Mulut yang Usil

Kata Alkitab / 6 February 2010

Kalangan Sendiri

Mulut yang Usil

Lestari99 Official Writer
7454

Di padang gurun yang sangat panas...... Seorang kakek dan cucunya yang masih kecil berjalan bersama untanya menuju sebuah kota untuk menjual barang-barang mereka. Mereka bertiga terus berjalan, melewati kota demi kota dalam perjalanan tanpa kenal lelah untuk berdagang. Sang cucu begitu bersemangat karena ini adalah pertama kalinya ia keluar dari ladang menuju kota. Banyak sekali pertanyaan yang ia lemparkan kepada sang kakek. Terjadilah percakapan antara cucu dan sang kakek.

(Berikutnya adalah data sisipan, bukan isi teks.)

Paper: PMC12249595
Source: Rummagene, which extracts columns of genes from supplementary tables. Genes are given as human symbols even where the study used another organism, and not in the table's order.

Column: ijms-26-06221.nxml-Table_4-Gene_Expression
Genes (10): IFNB1, ATF4, TNF, ACE2, IL1B, RIGI, IL6, ULBP2, IFNAR2, TMPRSS2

Cucu: Kakek, seperti apakah kota itu?
Kakek: Ramai dan penuh warna.
Cucu: Seperti apakah yang dimaksud dengan penuh warna?
Kakek: Karena penuh dengan berbagai jenis manusia.
Cucu: Apakah ada banyak anak-anak sepertiku?
Kakek: Betul, banyak sekali.
Cucu: Apakah banyak juga kakek-kakek seperti kakek?
Kakek: Cukup banyak.
Cucu: Apakah mereka juga berambut putih seperti kakek?
Kakek: Nak, hari ini adalah hari yang istimewa. Kakek ingin memberi sedikit pelajaran yang luar biasa buatmu.
Cucu: Waw! Apakah itu?
Kakek: Ini kejutan, dan ada syaratnya. Mampukah kamu bertahan?
Cucu: Apapun Kek, apapun syaratnya aku mau.
Kakek: Baiklah, syaratnya adalah kau tutup mulutmu, bukalah telingamu lebar-lebar selama perjalanan ini hingga kita sampai kerumah. Bisa kaan?
Cucu: Bisa kek.

Mereka berjalan menuju kota pertama, Kakek dan Cucu menuntun untanya. Mereka berdua berjalan kaki menuntun unta. Memasuki kota pertama, tampaklah serombongan para pedagang yang sedang berdagang. Ketika melihat Kakek dan Cucunya menuntun unta, mereka menertawakan Kakek dan Cucunya. "Kakek dan cucu yang bodoh sekali, punya unta kok jalan kaki. Baru lihat orang sebodoh ini."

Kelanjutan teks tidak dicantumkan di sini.